Chandrasek­aran is also taking over at a time when TCS, the group’s cash cow where he has spent his entire career, is facing trouble over likely changes in US visa rules, which will increase its employee costs.

“Chandra will fix his own priorities, but I do believe there will be two major thrusts,” said RK Krishna Kumar, former director, Tata Sons, and trustee at Tata Trusts: “To ensure that TCS ...retains the dominant position in the software sector. Secondly, I think he is going to put lot of pressure on operating companies to give better results ... and sharpening focus on maximising shareholde­r returns.”

And in all likelihood, going by the recent experience, Tata Sons may want to shore up its shareholdi­ng in most of the companies, said Tandon of IiAS.

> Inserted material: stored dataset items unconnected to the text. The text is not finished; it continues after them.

## Reductive citrate cycle (Arnon-Buchanan cycle) (module M00173, partly present)
(1) Acetyl-CoA <=> Pyruvate. 2 Reduced ferredoxin + Acetyl-CoA + CO2 + 2 H+ <=> 2 Oxidized ferredoxin + Pyruvate + CoA (R01196, EC 1.2.7.1). Catalysed by pyruvate-ferredoxin/flavodoxin oxidoreductase: LG71_14900, LG71_17940. Alternatively: Pyruvate + CoA + Oxidized flavodoxin <=> Acetyl-CoA + CO2 + Reduced flavodoxin (R10866, EC 1.2.8.1). Catalysed by pyruvate-ferredoxin/flavodoxin oxidoreductase: LG71_14900, LG71_17940.
(2) Pyruvate <=> Phosphoenolpyruvate. ATP + Pyruvate + H2O <=> AMP + Phosphoenolpyruvate + Orthophosphate (R00199, EC 2.7.9.2). Catalysed by pyruvate, water dikinase: LG71_15350.
(3) Phosphoenolpyruvate <=> Oxaloacetate. Orthophosphate + Oxaloacetate <=> H2O + Phosphoenolpyruvate + CO2 (R00345, EC 4.1.1.31). Catalysed by phosphoenolpyruvate carboxylase: LG71_04725.
(4) Oxaloacetate <=> (S)-Malate. Reaction R00342 (LG71_01320), as in step 8 of module M00982.
(5) (S)-Malate <=> Fumarate. Reaction R01082 (LG71_15425, LG71_15935, LG71_22245, fumC), as in step 7 of module M00982.
(6) Fumarate <=> Succinate. Reaction R02164 (sdhA, sdhB, sdhC, sdhD, LG71_06370, LG71_06365, LG71_06360, LG71_06355), as in step 6 of module M00982.
(7) Succinate <=> Succinyl-CoA. ATP + Succinate + CoA <=> ADP + Orthophosphate + Succinyl-CoA (R00405, EC 6.2.1.5). Catalysed by succinyl-CoA synthetase alpha subunit: LG71_21250; succinyl-CoA synthetase beta subunit: sucC (LG71_21255).
(8) Succinyl-CoA <=> 2-Oxoglutarate. Reaction R01197. No gene of this genome is placed on this step.
(9) 2-Oxoglutarate <=> Isocitrate. Isocitrate + NADP+ <=> 2-Oxoglutarate + CO2 + NADPH + H+ (R00267, EC 1.1.1.42). Catalysed by isocitrate dehydrogenase: LG71_18695.
(10) Isocitrate <=> cis-Aconitate. Isocitrate <=> cis-Aconitate + H2O (R01900, EC 4.2.1.3). Catalysed by aconitate hydratase: LG71_18220; aconitate hydratase 2 / 2-methylisocitrate dehydratase: LG71_24475.
(11) cis-Aconitate <=> Citrate. Citrate <=> cis-Aconitate + H2O (R01325, EC 4.2.1.3). Catalysed by aconitate hydratase: LG71_18220; aconitate hydratase 2 / 2-methylisocitrate dehydratase: LG71_24475.
(12) Citrate <=> (3S)-Citryl-CoA. Reaction R01322. No gene of this genome is placed on this step.
(13) (3S)-Citryl-CoA <=> Oxaloacetate + Acetyl-CoA. Reaction R00354. No gene of this genome is placed on this step.

## Lysine degradation, bacteria, L-lysine => glutarate => succinate/acetyl-CoA (module M00957, partly present)
(1) L-Lysine <=> 5-Aminopentanamide. Reaction R00449. No gene of this genome is placed on this step.
(2) 5-Aminopentanamide <=> 5-Aminopentanoate. Reaction R02273. No gene of this genome is placed on this step.
(3) 5-Aminopentanoate <=> 5-Oxopentanoate. Reaction R02274 (LG71_05930, LG71_22340), as in step 4 of module M00956.
(4) 5-Oxopentanoate <=> Glutarate. Reaction R02401 (gabD, LG71_06650, LG71_25310), as in step 5 of module M00956.
(5) Glutarate + 2-Oxoglutarate <=> (S)-2-Hydroxyglutarate + Succinate. Reaction R12216 (LG71_05945), as in step 6 of module M00956.
(6) (S)-2-Hydroxyglutarate <=> 2-Oxoglutarate. Reaction R12217 (LG71_05940), as in step 7 of module M00956.
(7) From the product of step 4: Glutarate <=> Glutaryl-CoA. Reaction R13035. No gene of this genome is placed on this step.
(8) Glutaryl-CoA <=> Crotonoyl-CoA. Reaction R02488. No gene of this genome is placed on this step.
Path2Models BMID000000140548: Butanoate metabolism
Organism: Staphylococcus pseudintermedius (strain HKU10-03)
22 reactions and 28 genes.
The model assigns no subsystems; reactions are grouped by the KEGG pathway of their KEGG reaction. Arrows are two-way because the pipeline did not curate directions.

1. (S)-3-Hydroxybutanoyl-CoA:NAD+ oxidoreductase (MNXR2899_i), EC 1.1.1.157, 1.1.1.211, 1.1.1.35
   H(+) + NADH(2-) + acetoacetyl-CoA(4-) <=> (S)-3-hydroxybutanoyl-CoA(4-) + NAD(+)  (intracellular)
   Genes: SPSINT_2293

2. (S)-3-Hydroxybutanoyl-CoA:NADP+ oxidoreductase (MNXR5688_i), EC 1.1.1.157, 1.1.1.35
   H(+) + acetoacetyl-CoA(4-) + NADPH <=> (S)-3-hydroxybutanoyl-CoA(4-) + NADP(+)  (intracellular)
   Genes: SPSINT_2293

3. (S)-3-Hydroxybutanoyl-CoA hydro-lyase (MNXR1863_i), EC 4.2.1.-, 4.2.1.116, 4.2.1.17, 4.2.1.55
   H2O + crotonoyl-CoA(4-) <=> (S)-3-hydroxybutanoyl-CoA(4-)  (intracellular)
   Genes: MetaCyc_GH0P_2370_MONOMER

4. Succinate-semialdehyde:NADP+ oxidoreductase (MNXR4910_i), EC 1.2.1.16, 1.2.1.79
   2 H(+) + succinate(2-) + NADPH <=> 4-oxobutanoate + H2O + NADP(+)  (intracellular)
   Genes: SPSINT_2204 or MetaCyc_GH0P_2281_MONOMER

5. Succinate-semialdehyde:NAD+ oxidoreductase (MNXR4909_i), EC 1.2.1.16, 1.2.1.24
   2 H(+) + NADH(2-) + succinate(2-) <=> 4-oxobutanoate + H2O + NAD(+)  (intracellular)
   Genes: SPSINT_2204

6. 4-Hydroxybutanoate:NAD+ oxidoreductase (MNXR5495_i), EC 1.1.1.61
   H(+) + NADH(2-) + 4-oxobutanoate <=> 4-hydroxybutyrate + NAD(+)  (intracellular)

7. acetyl-CoA: 4-hydroxybutanoate CoA transferase (MNXR16028_i), EC 2.8.3.-
   acetyl-CoA(4-) + 4-hydroxybutyrate <=> 4-hydroxybutyryl-CoA(4-) + acetate  (intracellular)

8. 4-hydroxybutanoyl-CoA hydro-lyase (MNXR9004_i), EC 4.2.1.120
   H2O + vinylacetyl-CoA(4-) <=> 4-hydroxybutyryl-CoA(4-)  (intracellular)

9. Butanoyl-CoA:acetate CoA-transferase (MNXR980_i), EC 2.8.3.8
   acetyl-CoA(4-) + butyrate <=> butanoyl-CoA + acetate  (intracellular)

10. butanoyl-CoA:phosphate butanoyltransferase (MNXR5821_i), EC 2.3.1.19
   CoA + butanoyl phosphate(2-) <=> butanoyl-CoA + phosphate  (intracellular)
   Genes: SPSINT_1214 or MetaCyc_GH0P_1239_MONOMER

11. R03544 (MNXR15352_i), EC 1.1.1.-
   H(+) + NADH(2-) + butanal <=> butan-1-ol + NAD(+)  (intracellular)

12. Acetyl-CoA:acetyl-CoA C-acetyltransferase (MNXR341_i), EC 2.3.1.16, 2.3.1.9
   CoA + acetoacetyl-CoA(4-) <=> 2 acetyl-CoA(4-)  (intracellular)
   Genes: SPSINT_0260

13. Acetyl-CoA:formate C-acetyltransferase (MNXR4175_i), EC 1.97.1.4, 2.3.1.54
   CoA + pyruvate <=> acetyl-CoA(4-) + formate  (intracellular)
   Genes: SPSINT_2094 or SPSINT_0802 or SPSINT_0803 or SPSINT_0804 or SPSINT_0805 or SPSINT_1212 or MetaCyc_GH0P_2171_MONOMER

14. pyruvate:ferredoxin 2-oxidoreductase (CoA-acetylating) (MNXR56605_i), EC 1.2.7.-, 1.2.7.1
   H(+) + CO(2) + reduced ferredoxin + acetyl-CoA(4-) <=> CoA + oxidized ferredoxin + pyruvate  (intracellular)
   Genes: SPSINT_0802 or SPSINT_0803 or SPSINT_0804 or SPSINT_0805 or SPSINT_1212 or SPSINT_2094

15. pyruvate:pyruvate acetaldehydetransferase (decarboxylating) (MNXR392_i), EC 2.2.1.6, 4.1.3.18
   H(+) + 2 pyruvate <=> CO(2) + 2-acetyllactate  (intracellular)
   Genes: SPSINT_1719 or SPSINT_1720 or MetaCyc_GH0P_1782_MONOMER or MetaCyc_GH0P_1783_MONOMER

16. 2-Acetolactate carboxy-lyase (MNXR391_i), EC 4.1.1.5
   H(+) + 2-acetyllactate <=> CO(2) + (R)-acetoin  (intracellular)
   Genes: SPSINT_0223 or MetaCyc_GH0P_243_MONOMER or MetaCyc_GH0P_2334_MONOMER

17. Glutaconyl-1-CoA carboxy-lyase (MNXR8533_i), EC 1.3.8.6, 4.1.1.70
   H(+) + trans-glutaconyl-CoA <=> CO(2) + crotonoyl-CoA(4-)  (intracellular)
   Genes: MetaCyc_GH0P_2369_MONOMER

18. (3R)-3-Hydroxybutanoyl-CoA hydro-lyase (MNXR154_i), EC 1.1.1.36, 4.2.1.55
   H2O + crotonoyl-CoA(4-) <=> (R)-3-hydroxybutanoyl-CoA(4-)  (intracellular)
   Genes: MetaCyc_GH0P_766_MONOMER

19. Vinylacetyl-CoA delta3-delta2-isomerase (MNXR6253_i), EC 5.3.3.3
   crotonoyl-CoA(4-) <=> vinylacetyl-CoA(4-)  (intracellular)

20. ATP:butanoate 1-phosphotransferase (MNXR6040_i), EC 2.7.2.7
   ATP + butyrate <=> butanoyl phosphate(2-) + ADP  (intracellular)
   Genes: SPSINT_1213 or MetaCyc_GH0P_1238_MONOMER

21. Succinate:ubiquinone oxidoreductase (MNXR35686_i), EC 1.3.5.1
   succinate(2-) + Ubiquinone <=> Ubiquinol + fumarate(2-)  (intracellular)
   Genes: SPSINT_0848 or SPSINT_0849 or SPSINT_0850

22. R03937 (MNXR59568_i), EC 4.2.1.-
   4 H(+) + H2O + trans-glutaconyl-CoA <=> 3 H(+) + 2-Hydroxyglutaryl-CoA  (intracellular)
AGORA2 Lactobacillus brevis DSM 20054: genome-scale metabolic model of Lactobacillus brevis DSM 20054 (version 2.01)
AGORA2 reconstructs the metabolism of human-associated microbes: drafts from KBase/ModelSEED refined with the DEMETER pipeline (Heinken et al. 2023, PMID 36658342).

The model has 1060 reactions, 1006 metabolites and 606 genes. Metabolites by compartment: cytoplasm 874, extracellular 132.
Reactions are grouped by the subsystem they have in other AGORA2 strains.

Subsystems (reactions, genes):
- Exchange/demand reaction: 145, 109
- Transport, extracellular: 137, 105
- Glycerophospholipid metabolism: 103, 17
- Fatty acid synthesis: 91, 11
- Cell wall biosynthesis: 70, 40
- Nucleotide interconversion: 64, 41
- Glycolysis/gluconeogenesis: 32, 28
- Pentose phosphate pathway: 21, 25
- Pyruvate metabolism: 18, 30
- Peptide metabolism: 18, 3
- Pyrimidine synthesis: 18, 6
- Ubiquinone and other terpenoid-quinone biosynthesis: 17, 4
- Pyrimidine catabolism: 16, 12
- Folate metabolism: 16, 7
- NAD metabolism: 14, 12
- Pentose and glucuronate interconversions: 13, 19
- Fatty acid oxidation: 13, 7
- Vitamin B12 metabolism: 12, 3
- Aminosugar metabolism: 11, 10
- Starch and sucrose metabolism: 11, 12
- Phenylalanine metabolism: 11, 3
- Purine catabolism: 10, 11
- Vitamin B2 metabolism: 10, 8
- CoA synthesis: 9, 6
- Butanoate metabolism: 8, 8
- Arginine and proline metabolism: 8, 8
- Glycine, serine, alanine, and threonine metabolism: 8, 12
- Respiration: 8, 11
- Urea cycle: 7, 7
- Methionine and cysteine metabolism: 7, 10
- Alanine and aspartate metabolism: 7, 10
- Terpenoid backbone biosynthesis: 7, 4
- Citric acid cycle: 6, 5
- Fructose and mannose metabolism: 6, 6
- Heme synthesis: 6, 0
- Galactose metabolism: 6, 7
- Glutamate metabolism: 6, 9
- Thiamine metabolism: 6, 6
- Valine, leucine, and isoleucine metabolism: 5, 6
- Lysine metabolism: 5, 1
- Squalene and cholesterol synthesis: 5, 5
- Glyoxylate and dicarboxylate metabolism: 5, 4
- Vitamin B6 metabolism: 5, 2
- Nucleotide salvage pathway: 4, 4
- Glutathione metabolism: 4, 5
- Cholesterol metabolism: 4, 3
- Propanoate metabolism: 3, 6
- Bile acid metabolism: 3, 0
- Beta-alanine metabolism: 3, 1
- Purine synthesis: 3, 2
- Biotin metabolism: 3, 3
- Plant polysaccharide degradation: 3, 1
- tRNA Charging: 3, 3
- Inositol phosphate metabolism: 3, 1
- Methane metabolism: 2, 2
- Tryptophan metabolism: 2, 2
- Nucleotide sugar metabolism: 2, 3
- Histone phosphorylation: 2, 4
- Benzoate degradation: 1, 2
- Tetrahydrobiopterin metabolism: 1, 0
- Miscellaneous: 1, 1
- Biosynthesis of siderophore group nonribosomal peptides: 1, 1
- Histidine metabolism: 1, 1
- Oxidative phosphorylation: 1, 1
- Lipoate metabolism: 1, 3
- Bile acid synthesis: 1, 0
- Lipopolysaccharide biosynthesis: 1, 1
- Others: 1, 1
- Sulfur metabolism: 1, 2
- Tyrosine metabolism: 1, 2
- ROS detoxification: 1, 1
- Unassigned: 1, 2
- Reactions with no subsystem: 1, 0
One subsystem of Path2Models BMID000000140738, a genome-scale metabolic model of Yersinia pestis A1122: 1 reaction and 2 genes.
The model assigns no subsystems; reactions are grouped by the KEGG pathway of their KEGG reaction. Arrows are two-way because the pipeline did not curate directions.

reaction | equation | compartment | EC | gene rule | PMID
FMNH2:NAD+ oxidoreductase | 2 H(+) + NADH(2-) + flavin mononucleotide <-> FMNH2 + NAD(+) | intracellular | 1.5.1.-, 1.5.1.29, 1.5.1.39, 1.5.1.41, 1.5.1.42 | A1122_07005 or A1122_07525 | -

Subsystem: Biosynthesis of type II polyketide products
- Oxalate [extracellular space] ⇌ Oxalate [cytosol]. OXAt_1, no gene assigned.
- Phenylethyl alcohol [cytosol] ⇌ Phenylethyl alcohol [extracellular space]. Phenylethylalcohol transport, no gene assigned.
- Pimelate [extracellular space] → Pimelate [cytosol]. PIMEtr, no gene assigned.
- ATP [cytosol] + H2O [cytosol] + Phosphate [extracellular space] → ADP [cytosol] + H+ [cytosol] + 2 Phosphate [cytosol]. Phosphate transport via ABC system (EC 3.6.3.27), encoded by k141_16_110 or k141_5_100 or k141_5_101 or k141_5_102 or (k141_5_100 and k141_5_101) or (k141_5_100 and k141_5_102) or (k141_5_100 and k141_5_101 and k141_5_102) or (k141_5_100 and k141_5_102 and k141_5_103) or (k141_5_100 and k141_5_101 and k141_5_102 and k141_5_103).
- 3 Sodium [extracellular space] + Phosphate [extracellular space] → 3 Sodium [cytosol] + Phosphate [cytosol]. Phosphate transport in/out via three Na+ symporter, encoded by k141_42_36.
- H2O [cytosol] + Sodium [cytosol] + Diphosphate [cytosol] → H+ [cytosol] + Sodium [extracellular space] + 2 Phosphate [cytosol]. Inorganic diphosphatase (sodium translocation), encoded by k141_120_95.
- ATP [cytosol] + H2O [cytosol] + Diphosphate [extracellular space] → ADP [cytosol] + H+ [cytosol] + Phosphate [cytosol] + Diphosphate [cytosol]. Diphosphate transport in via ABC system, encoded by k141_5_100 and k141_5_102 and k141_5_103.
- H+ [extracellular space] + Diphosphate [extracellular space] → H+ [cytosol] + Diphosphate [cytosol]. Diphosphate transporter,, encoded by k141_16_110.
- ATP [cytosol] + H2O [cytosol] + L-Proline [extracellular space] → ADP [cytosol] + H+ [cytosol] + Phosphate [cytosol] + L-Proline [cytosol]. L-proline transport via ABC system, encoded by k141_154_23 or k141_25_21 or k141_33_6 or k141_49_5 or k141_60_29 or (k141_25_21 and k141_25_22) or (k141_25_21 and k141_25_22 and k141_25_23).
- ATP [cytosol] + H2O [cytosol] + Putrescine [extracellular space] → ADP [cytosol] + H+ [cytosol] + Phosphate [cytosol] + Putrescine [cytosol]. Putrescine transport via ABC system (EC 3.6.3.31), encoded by k141_93_13 or (k141_93_13 and k141_93_14 and k141_93_15) or (k141_93_13 and k141_93_15 and k141_93_16) or (k141_93_13 and k141_93_14 and k141_93_15 and k141_93_16).
- H+ [extracellular space] + Raffinose [extracellular space] → H+ [cytosol] + Raffinose [cytosol]. Raffinose transport in via proton symport, no gene assigned.
- H+ [extracellular space] + Riboflavin C17H20N4O6 [extracellular space] → H+ [cytosol] + Riboflavin C17H20N4O6 [cytosol]. Riboflavin transport in via proton symport, encoded by k141_16_68 and k141_23_32.
- Salicylate [extracellular space] ⇌ Salicylate [cytosol]. SALCt, no gene assigned.
- ATP [cytosol] + H2O [cytosol] + Iron bound extracellular staphyloferrin B [extracellular space] → ADP [cytosol] + Fe2+ [cytosol] + H+ [cytosol] + Phosphate [cytosol] + Staphyloferrin B [cytosol]. Siderophore Mediated Iron Acquisition: Staphyloferrin A transport via ABC, encoded by k141_139_12.
- Staphyloferrin B [cytosol] → Staphyloferrin B [extracellular space]. STFRNBt, no gene assigned.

With the exception of TCS where Tata Sons owns 73.26% , the holding company’s stake in most of the other major listed group companies ranges from 14% to 30%.

Shriram Subramania­n, managing director at InGovern Research, a proxy advisory firm, said he’d like to see how Chandrasek­aran’s statements translate into details. “One also has to see how the terms of engagement between the different Tata entities — the Trusts, Tata Sons and Tata companies — pan out,” he added.